_What to work on_
Using the data below, copy out all lines with the word "roseum".

_Source records_

Alanine and Aspartate Metabolism in Terasakiella pusilla DSM 6293
Subsystem of EMBL GEMs Terasakiella pusilla DSM 6293, a genome-scale metabolic model of Terasakiella pusilla DSM 6293. It holds 9 reactions and 17 genes.
The model file names no subsystems; reactions are grouped by the subsystem or pathway that their identifiers have in BiGG, VMH, KEGG or MetaCyc.

1. Alanine racemase (ALAR), EC 5.1.1.1
   L-Alanine ⇌ D-Alanine  (cytosol)
   Genes: WP_028878890.1 or WP_028880273.1

2. D-Amino acid dehydrogenase (DAAD), EC 1.4.99.1
   D-Alanine + Flavin adenine dinucleotide oxidized + H2O → Flavin adenine dinucleotide reduced + Ammonium + Pyruvate  (cytosol)
   Genes: WP_028880130.1

3. L-alanine transaminase (ALATA_L), EC 2.6.1.2
   2-Oxoglutarate + L-Alanine ⇌ L-Glutamate + Pyruvate  (cytosol)
   Genes: WP_038012873.1 or WP_038014892.1

4. Aspartate transaminase (ASPTA), EC 2.6.1.1
   2-Oxoglutarate + L-Aspartate ⇌ L-Glutamate + Oxaloacetate  (cytosol)
   Genes: WP_028879168.1 or WP_028879801.1 or WP_028880326.1 or WP_028880477.1 or WP_038014160.1 or WP_084149002.1

5. E L-alanine-alpha-keto acid aminotransferase (ASPTA6), EC 2.6.1.12
   L-Alanine + Oxaloacetate ⇌ L-Aspartate + Pyruvate  (cytosol)
   Genes: WP_028878945.1

6. Asparagine synthase (glutamine-hydrolysing) (ASNS1), EC 6.3.5.4
   L-Aspartate + ATP + L-Glutamine + H2O → AMP + L-Asparagine + L-Glutamate + H+ + Diphosphate  (cytosol)
   Genes: WP_028878147.1 or WP_028880676.1 or WP_028880707.1

7. L-asparaginase (ASNN), EC 3.5.1.38
   L-Asparagine + H2O → L-Aspartate + Ammonium  (cytosol)
   Genes: WP_028880052.1

8. L-aspartate oxidase (ASPO1), EC 1.4.3.2
   L-Aspartate + H2O + O2 → Hydrogen peroxide + Ammonium + Oxaloacetate  (cytosol)
   Genes: WP_038014471.1

9. L-asparaginase (ASNNpp), EC 3.5.1.38
   L-Asparagine + H2O → L-Aspartate + Ammonium  (periplasm)
   Genes: WP_028880052.1
Porphyrin metabolism - Proteus appendicitidis
KEGG pathway papp00860
Organism: Proteus appendicitidis (Prokaryotes > Bacteria > Enterobacteria > Proteus)
Only part of this genome's gene assignments is listed here.
Class: Metabolism > Metabolism of cofactors and vitamins

## Heme biosynthesis, plants and bacteria, glutamate => heme (module M00121, complete in this genome)
(1) L-Glutamate => L-Glutamyl-tRNA(Glu). tRNA(Glu) + L-Glutamate + ATP <=> L-Glutamyl-tRNA(Glu) + Diphosphate + AMP (R05578, EC 6.1.1.17). Catalysed by glutamyl-tRNA synthetase: gltX (QQS39_12825).
(2) L-Glutamyl-tRNA(Glu) => (S)-4-Amino-5-oxopentanoate. L-Glutamyl-tRNA(Glu) + NADPH + H+ <=> (S)-4-Amino-5-oxopentanoate + tRNA(Glu) + NADP+ (R04109, EC 1.2.1.70). Catalysed by glutamyl-tRNA reductase: hemA (QQS39_10240).
(3) (S)-4-Amino-5-oxopentanoate => 5-Aminolevulinate. 5-Aminolevulinate <=> (S)-4-Amino-5-oxopentanoate (R02272, EC 5.4.3.8). Catalysed by glutamate-1-semialdehyde 2,1-aminomutase: hemL (QQS39_04230).
(4) 5-Aminolevulinate => Porphobilinogen. 2 5-Aminolevulinate <=> Porphobilinogen + 2 H2O (R00036, EC 4.2.1.24). Catalysed by porphobilinogen synthase: hemB (QQS39_10490).
(5) Porphobilinogen => Hydroxymethylbilane. 4 Porphobilinogen + H2O <=> Hydroxymethylbilane + 4 Ammonia (R00084, EC 2.5.1.61). Catalysed by hydroxymethylbilane synthase: hemC (QQS39_01250).
(6) Hydroxymethylbilane => Uroporphyrinogen III. Hydroxymethylbilane <=> Uroporphyrinogen III + H2O (R03165, EC 4.2.1.75). Catalysed by uroporphyrinogen-III synthase: hemD (QQS39_01245).
(7) Uroporphyrinogen III => Coproporphyrinogen III. Uroporphyrinogen III <=> Coproporphyrinogen III + 4 CO2 (R03197, EC 4.1.1.37). Catalysed by uroporphyrinogen decarboxylase: hemE (QQS39_17030).
(8) Coproporphyrinogen III => Protoporphyrinogen IX. Coproporphyrinogen III + Oxygen <=> Protoporphyrinogen IX + 2 CO2 + 2 H2O (R03220, EC 1.3.3.3). Catalysed by coproporphyrinogen III oxidase: hemF (QQS39_12940). Alternatively: Coproporphyrinogen III + 2 S-Adenosyl-L-methionine <=> Protoporphyrinogen IX + 2 CO2 + 2 L-Methionine + 2 5'-Deoxyadenosine (R06895, EC 1.3.98.3). Catalysed by oxygen-independent coproporphyrinogen III oxidase: hemN (QQS39_17555).
(9) Protoporphyrinogen IX => Protoporphyrin. Protoporphyrinogen IX + 3 Quinone <=> Protoporphyrin + 3 Hydroquinone (R09489, EC 1.3.5.3). Catalysed by menaquinone-dependent protoporphyrinogen oxidase: hemG (QQS39_02245).
(10) Protoporphyrin => Heme. Protoporphyrin + Fe2+ <=> Heme + 2 H+ (R00310, EC 4.98.1.1). Catalysed by protoporphyrin/coproporphyrin ferrochelatase: hemH (QQS39_14645).

## Siroheme biosynthesis, glutamyl-tRNA => siroheme (module M00846, complete in this genome)
(1) L-Glutamyl-tRNA(Glu) => (S)-4-Amino-5-oxopentanoate. Reaction R04109 (hemA), as in step 2 of module M00121.
(2) (S)-4-Amino-5-oxopentanoate => 5-Aminolevulinate. Reaction R02272 (hemL), as in step 3 of module M00121.
(3) 5-Aminolevulinate => Porphobilinogen. Reaction R00036 (hemB), as in step 4 of module M00121.
(4) Porphobilinogen => Hydroxymethylbilane. Reaction R00084 (hemC), as in step 5 of module M00121.
(5) Hydroxymethylbilane => Uroporphyrinogen III. Reaction R03165 (hemD), as in step 6 of module M00121.
(6) Uroporphyrinogen III => Precorrin 2. 2 S-Adenosyl-L-methionine + Uroporphyrinogen III <=> 2 S-Adenosyl-L-homocysteine + Precorrin 2 (R03194, EC 2.1.1.107). Catalysed by uroporphyrin-III C-methyltransferase / precorrin-2 dehydrogenase / sirohydrochlorin ferrochelatase: cysG (QQS39_10605), cysG (QQS39_14895); uroporphyrin-III C-methyltransferase: hemX (QQS39_01240).
(7) Precorrin 2 => Sirohydrochlorin. Precorrin 2 + NAD+ <=> Sirohydrochlorin + NADH + H+ (R03947, EC 1.3.1.76). Catalysed by uroporphyrin-III C-methyltransferase / precorrin-2 dehydrogenase / sirohydrochlorin ferrochelatase: cysG.
(8) Sirohydrochlorin => Siroheme. Siroheme + 2 H+ <=> Fe2+ + Sirohydrochlorin (R02864, EC 4.99.1.4). Catalysed by uroporphyrin-III C-methyltransferase / precorrin-2 dehydrogenase / sirohydrochlorin ferrochelatase: cysG.

## Further reactions
  Cob(II)yrinate a,c diamide => Adenosyl cobyrinate a,c diamide. 2 ATP + 2 Cob(II)yrinate a,c diamide + [Reduced NADPH---hemoprotein reductase] <=> 2 Triphosphate + 2 Adenosyl cobyrinate a,c diamide + [Oxidized NADPH---hemoprotein reductase] (R12184, EC 2.5.1.17). Catalysed by cob(I)alamin adenosyltransferase: cobO (QQS39_08570).
  Coproporphyrin III => Fe-coproporphyrin III. Fe-coproporphyrin III + 2 H+ <=> Coproporphyrin III + Fe2+ (R11329, EC 4.99.1.9). Catalysed by protoporphyrin/coproporphyrin ferrochelatase: hemH.
  Cob(I)yrinate a,c diamide => Adenosyl cobyrinate a,c diamide. Cob(I)yrinate a,c diamide + ATP <=> Adenosyl cobyrinate a,c diamide + Triphosphate (R05220, EC 2.5.1.17). Catalysed by cob(I)alamin adenosyltransferase: cobO.
  Uroporphyrinogen I => Coproporphyrinogen I. Uroporphyrinogen I <=> Coproporphyrinogen I + 4 CO2 (R04972, EC 4.1.1.37). Catalysed by uroporphyrinogen decarboxylase: hemE.
  Fe2+ => Fe3+. Oxygen + 4 Fe2+ + 4 H+ <=> 4 Fe3+ + 2 H2O (R00078, EC 1.16.3.1). Catalysed by bacterioferritin: bfr (QQS39_00830).
  Heme => Heme O. Heme + H2O + trans,trans-Farnesyl diphosphate <=> Heme O + Diphosphate (R07411, EC 2.5.1.141). Catalysed by heme o synthase: cyoE (QQS39_03685).
  Cob(I)alamin => Cobamide coenzyme. ATP + Cob(I)alamin <=> Triphosphate + Cobamide coenzyme (R01492, EC 2.5.1.17). Catalysed by cob(I)alamin adenosyltransferase: cobO.
  Cobinamide => Adenosyl cobinamide. ATP + Cobinamide <=> Triphosphate + Adenosyl cobinamide (R07268, EC 2.5.1.17). Catalysed by cob(I)alamin adenosyltransferase: cobO.

## Modules complete in this genome
  Heme biosynthesis, plants and bacteria, glutamate => heme (M00121)
  Siroheme biosynthesis, glutamyl-tRNA => siroheme (M00846)
Tetracycline biosynthesis in Verticillium albo-atrum (strain VaMs.102 / ATCC MYA-4576 / FGSC 10136)
Subsystem of Path2Models BMID000000142552, a genome-scale metabolic model of Verticillium albo-atrum (strain VaMs.102 / ATCC MYA-4576 / FGSC 10136). It holds 1 reaction and 1 gene.
The model assigns no subsystems; reactions are grouped by the KEGG pathway of their KEGG reaction. Arrows are two-way because the pipeline did not curate directions.

1. Acetyl-CoA:carbon-dioxide ligase (ADP-forming) (MNXR358_i), EC 6.4.1.2
   H(+) + malonyl-CoA(5-) + ADP + phosphate ⇌ acetyl-CoA(4-) + ATP + bicarbonate  (intracellular)
   Genes: VDBG_02755
Organism: Mus musculus (translated from human by orthology)

Regulation collected from pathway and interaction resources:
Signalling regulators without a cited paper, each activates [this gene product]: Clk2, Mapk14, Ptk2b [Wang]
Foxp3 (Forkhead box protein P3) regulates transcription of [this gene product] [HTRIdb; PMID 20554955]
Binding partners, no direction known: Cd2bp2 [DOMINO, SPIKE; PMID 16000308]; Gigyf2 [DOMINO, HPRD, SPIKE; PMID 16120600]; Optn [HINT, HuRI, IntAct; PMID 25910212, 33961781, 32296183]; Tbc1d4 [HPRD, SPIKE; PMID 12421765, 17145710]

Target: Rbm12
Identifier: B7ZCP9
Pathway: Carbohydrate digestion and absorption - Eulemur rufifrons (Bennett's brown lemur)
KEGG pathway eruf04973
Organism: Eulemur rufifrons (Bennett's brown lemur) (Eukaryotes > Animals > Mammals > Primates)
Only part of this genome's gene assignments is listed here.
Class: Organismal Systems > Digestive system

## Interactions and regulation (reference wiring, genes placed by orthology)
- Key: -> activation, -| inhibition, => induced expression, =| repressed expression, --- binding, -+- dissociation, ..> indirect effect, -/- lost interaction, ... state change.
- D-Fructose -> PIK3R2 group (PIK3R2, PIK3R1, PIK3CA, PIK3CB, PIK3CD, 138390622 [PIK3R1_2_3])
- PIK3R2 group -> Phosphatidylinositol-3,4,5-trisphosphate
- Phosphatidylinositol-3,4,5-trisphosphate -> AKT2/AKT3/AKT1
- AKT2/AKT3/AKT1 -> SLC2A5 (indirect effect)
- GNAT3 -> PLCB2 group (PLCB2, PLCB3, PLCB1, PLCB4)
- PLCB2 group -> Diacylglycerol
- Diacylglycerol -> PRKCB
- PRKCB -> SLC2A2 (indirect effect)

## Genes
- HK1 (138376517): hexokinase [K00844; EC 2.7.1.1]
- HKDC1 (138376680): hexokinase [K00844; EC 2.7.1.1]
- HK3 (138387057): hexokinase [K00844; EC 2.7.1.1]
- HK2 (138399604): hexokinase [K00844; EC 2.7.1.1]
- PIK3CA (138386476): phosphatidylinositol-4,5-bisphosphate 3-kinase catalytic subunit alpha/beta/delta [K00922; EC 2.7.1.153]
- PIK3CB (138386643): phosphatidylinositol-4,5-bisphosphate 3-kinase catalytic subunit alpha/beta/delta [K00922; EC 2.7.1.153]
- PIK3CD (138390436): phosphatidylinositol-4,5-bisphosphate 3-kinase catalytic subunit alpha/beta/delta [K00922; EC 2.7.1.153]
- G6PC2 (138385369): glucose-6-phosphatase [K01084; EC 3.1.3.9]
- G6PC1 (138392154): glucose-6-phosphatase [K01084; EC 3.1.3.9]
- G6PC3 (138392168): glucose-6-phosphatase [K01084; EC 3.1.3.9]
- 138390908: alpha-amylase [K01176; EC 3.2.1.1]
- SI (138386521): sucrase-isomaltase [K01203; EC 3.2.1.48, 3.2.1.10]
- LCT (138386650): lactase-phlorizin hydrolase [K01229; EC 3.2.1.108, 3.2.1.62]
- FXYD2 (138384784): sodium/potassium-transporting ATPase subunit gamma (FXYD domain-containing ion transport regulator 2) [K01538]
- ATP1B4 (138378475): sodium/potassium-transporting ATPase subunit beta [K01540]
- ATP1B3 (138386626): sodium/potassium-transporting ATPase subunit beta [K01540]
- ATP1B1 (138390714): sodium/potassium-transporting ATPase subunit beta [K01540]
- ATP1B2 (138392507): sodium/potassium-transporting ATPase subunit beta [K01540]
- PIK3R2 (138388382): phosphoinositide-3-kinase regulatory subunit alpha/beta/delta [K02649]
- 138390622: phosphoinositide-3-kinase regulatory subunit alpha/beta/delta [K02649]
- PIK3R1 (138398271): phosphoinositide-3-kinase regulatory subunit alpha/beta/delta [K02649]
- AKT2 (138374757): RAC serine/threonine-protein kinase [K04456; EC 2.7.11.1]
- AKT3 (138393399): RAC serine/threonine-protein kinase [K04456; EC 2.7.11.1]
- AKT1 (138396936): RAC serine/threonine-protein kinase [K04456; EC 2.7.11.1]
- CACNA1D (138388235): voltage-dependent calcium channel L type alpha-1D [K04851]
- PLCB2 (138376942): phosphatidylinositol phospholipase C, beta [K05858; EC 3.1.4.11]
- PLCB3 (138385371): phosphatidylinositol phospholipase C, beta [K05858; EC 3.1.4.11]
- PLCB1 (138400531): phosphatidylinositol phospholipase C, beta [K05858; EC 3.1.4.11]
- PLCB4 (138400764): phosphatidylinositol phospholipase C, beta [K05858; EC 3.1.4.11]
- SLC2A2 (138388001): MFS transporter, SP family, solute carrier family 2 (facilitated glucose transporter), member 2 [K07593]
- SLC2A5 (138390428): MFS transporter, SP family, solute carrier family 2 (facilitated glucose/fructose transporter), member 5 [K08143]
- SLC37A4 (138385100): MFS transporter, OPA family, solute carrier family 37 (glycerol-6-phosphate transporter), member 4 [K08171]
- SLC5A1 (138401716): solute carrier family 5 (sodium/glucose cotransporter), member 1 [K14158]
- PRKCB (138394202): classical protein kinase C beta type [K19662; EC 2.7.11.13]
- GNAT3 (138377212): guanine nucleotide-binding protein G(t) subunit alpha 3 [K19729]
Organism: Daucus carota
Source: MapMan bin assignment (PLAZA 5.0)

Genes assigned to this bin (1):
- DCAR_021961

MapMan bin: Protein modification > cysteine disulfide formation > mitochondrion > sulfhydryl oxidase (ERV1)
Identifier: 18.12.3.1
Parent terms: is a Protein modification > cysteine disulfide formation > mitochondrion
Assembly of pre-replication complex

Organism: Aegilops tauschii
Source: Plant Reactome R-ATA-9640882

Inferred computationally, by protein orthology, from the curated rice pathway; names of forms and residue numbers follow that pathway's proteins.

Part of: G1/S transition

Steps (the source gives no order; links and order are inferred where one step's product is used by another):

1. Binding of ORC at replication origin
Equation: ATP + ORC1-6 + origin of replication -> Origin of replication:ORC1-6
Location: nucleoplasm
Where:
  ORC1-6 = complex of LOC109753331, LOC109735148, AET7Gv20535700, LOC109779720, LOC109779892, AET2Gv20326900
  Origin of replication:ORC1-6 = complex of ORC1-6, origin of replication
Next: step 2

2. Recruitment of Cdc6 and CDT1
Equation: CDT1 + LOC109777290 + Origin of replication:ORC1-6 -> ORC:origin:CDT1:Cdc6
Location: nucleoplasm
Where:
  CDT1 = any of AET2Gv20040600, LOC109768960
  ORC:origin:CDT1:Cdc6 = complex of CDT1, LOC109777290, Origin of replication:ORC1-6
Next: step 3

3. Loading of MCM2-7
Equation: MCM2-7 + ATP + ORC:origin:CDT1:Cdc6 -> ADP + Pre-RC + CDT1
Location: nucleoplasm
Where:
  MCM2-7 = complex of LOC109752161, LOC109786684, LOC109740006, LOC109779496, LOC109745962, LOC109770664
  Pre-RC = complex of 2 MCM2-7, ORC1-6, LOC109777290
Next: step 2
Leads on, in another pathway, to: Displacement of CDC6 from pre-replication complex (in Activation of pre-replication complex); MCM2-7 mediated fork unwinding (in DNA replication Initiation)

Members (15): AET2Gv20040600, AET2Gv20326900, AET7Gv20535700, LOC109735148, LOC109740006, LOC109745962, LOC109752161, LOC109753331, LOC109768960, LOC109770664, LOC109777290, LOC109779496, LOC109779720, LOC109779892, LOC109786684
A KEGG organism pathway
Organism: Streptosporangium roseum (Prokaryotes > Bacteria > Actinomycetota > Streptosporangium)

## Reaction sequence 1
Step 1: Acetyl-CoA <=> Acetyl phosphate. Acetyl-CoA + Orthophosphate <=> CoA + Acetyl phosphate (R00230, EC 2.3.1.8). Catalysed by phosphate acetyltransferase: Sros_7971.
Step 2: Acetyl phosphate <=> Acetate. ATP + Acetate <=> ADP + Acetyl phosphate (R00315, EC 2.7.2.1). Catalysed by acetate kinase: Sros_7535, Sros_7970.

## Further reactions
L-Glutamate => 2-Oxoglutarate. L-Glutamate + NAD+ + H2O <=> 2-Oxoglutarate + Ammonia + NADH + H+ (R00243, EC 1.4.1.2). Catalysed by glutamate dehydrogenase: Sros_1449.
Taurine => 5-L-Glutamyl-taurine. (5-L-Glutamyl)-peptide + Taurine <=> Peptide + 5-L-Glutamyl-taurine (R01687, EC 2.3.2.2). Catalysed by gamma-glutamyltranspeptidase / glutathione hydrolase: Sros_1525, Sros_6881.
Taurine => Aminoacetaldehyde + Sulfite. Taurine + 2-Oxoglutarate + Oxygen <=> Sulfite + Aminoacetaldehyde + Succinate + CO2 (R05320, EC 1.14.11.17). Catalysed by taurine dioxygenase: Sros_3666.
L-Alanine <=> Pyruvate. L-Alanine + NAD+ + H2O <=> Pyruvate + Ammonia + NADH + H+ (R00396, EC 1.4.1.1). Catalysed by alanine dehydrogenase: Sros_1520, Sros_2565.

Name of this pathway: Taurine and hypotaurine metabolism - Streptosporangium roseum
KEGG pathway sro00430
Class: Metabolism > Metabolism of other amino acids

## Modules complete in this genome
Phosphate acetyltransferase-acetate kinase pathway, acetyl-CoA => acetate (M00579)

_Response for this exercise_
Organism: Streptosporangium roseum (Prokaryotes > Bacteria > Actinomycetota > Streptosporangium)
Name of this pathway: Taurine and hypotaurine metabolism - Streptosporangium roseum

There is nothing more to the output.